Простой человек из народа всем своим нравственным, психологическим обликом куда выше стоит любого из тех, кто окружает царицу Екатерину, да и ее самой, в которой нет ничего возвышенного, «царственного», показанной совершенно заурядной, будничной, «небольшого росту женщиной… с голубыми глазами».
Поэтическая сказка Гоголя была начинена весьма сильным горючим материалом.
Вторая часть «Вечеров на хуторе близ Диканьки» разнообразнее и шире первой по своему содержанию. «Ночь перед Рождеством» и «Заколдованное место», хотя некоторым образом и отличаются от предшествующих повестей, но в сущности примыкают к ним. В двух других повестях второй части мы обнаруживаем уже и нечто принципиально новое.
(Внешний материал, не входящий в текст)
iTgo2020_krishnan (maureencarey/paradigm): Limonene and pinene degradation
Organism: Toxoplasma gondii ME49
6 reactions and 1 gene.

1. perillic acid:CoA ligase (ADP-forming), EC 6.2.1.-
   ATP + CoA + Perillic acid → ADP + Orthophosphate + Perillyl-CoA  (cytosol)
   Genes: TGME49_236980

2. perillic acid:CoA ligase (AMP-forming), EC 6.2.1.-
   ATP + CoA + H+ + Perillic acid → Diphosphate + AMP + Perillyl-CoA  (cytosol)
   Genes: TGME49_236980

3. (3R)-3-isopropenyl-6-oxoheptanoate:CoA ligase (ADP-forming), EC 6.2.1.-
   ATP + CoA + (3R)-3-Isopropenyl-6-oxoheptanoate → ADP + Orthophosphate + (3R)-3-Isopropenyl-6-oxoheptanoyl-CoA  (cytosol)
   Genes: TGME49_236980

4. cis-2-Methyl-5-isopropylhexa-2,5-dienoate-CoA ligase, EC 6.2.1.-
   ATP + CoA + H+ + cis-2-Methyl-5-isopropylhexa-2,5-dienoic acid → Diphosphate + AMP + cis-2-Methyl-5-isopropylhexa-2,5-dienoyl-CoA  (cytosol)
   Genes: TGME49_236980

5. trans-2-Methyl-5-isopropylhexa-2,5-dienoate-CoA ligase, EC 6.2.1.-
   ATP + CoA + H+ + trans-2-Methyl-5-isopropylhexa-2,5-dienoic acid → Diphosphate + AMP + trans-2-Methyl-5-isopropylhexa-2,5-dienoyl-CoA  (cytosol)
   Genes: TGME49_236980

6. (3R)-3-isopropenyl-6-oxoheptanoate:CoA ligase (AMP-forming), EC 6.2.1.-
   ATP + CoA + H+ + (3R)-3-Isopropenyl-6-oxoheptanoate → Diphosphate + AMP + (3R)-3-Isopropenyl-6-oxoheptanoyl-CoA  (cytosol)
   Genes: TGME49_236980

В повести «Страшная месть» Гоголь обратился к теме национально-освободительной борьбы украинского народа. Правда, исторический сюжет раскрывается в этом произведении отчасти еще в условно-романтическом плане, а события реальной истории причудливо переплетаются с характерными для всего цикла «Вечеров» элементами фольклорной легенды и сказки. И тем не менее обращение молодого писателя к социально-исторической теме имело для него весьма серьезное значение.
В центре повести — героический образ Данилы Бурульбаша. Это суровый и сильный человек, самоотверженно защищающий казацкую волю от покушающихся на нее польских панов и ксендзов. «Паны веселятся и хвастают, говорят про небывалые дела свои, насмехаются над православьем, зовут народ украинский своими холопьями и важно крутят усы, и важно, задравши головы, разваливаются на лавках. С ними и ксендз вместе» (I, 264). Эти строки, написанные от автора, выражают вместе с тем ту эмоционально-психологическую атмосферу, в которой раскрывается характер Данилы. Он тоскует о минувших походах и сечах во главе с гетманом Конашевичем, принесших славу запорожскому воинству, и гневно осуждает тех своих соотечественников, для кого личное благо выше интересов отчизны: «Порядку нет в Украйне: полковники и есаулы грызутся, как собаки, между собою. Нет старшей головы над всеми. Шляхетство наше все переменило на польский обычай, переняло лукавство… продало душу, принявши унию…» (I, 266).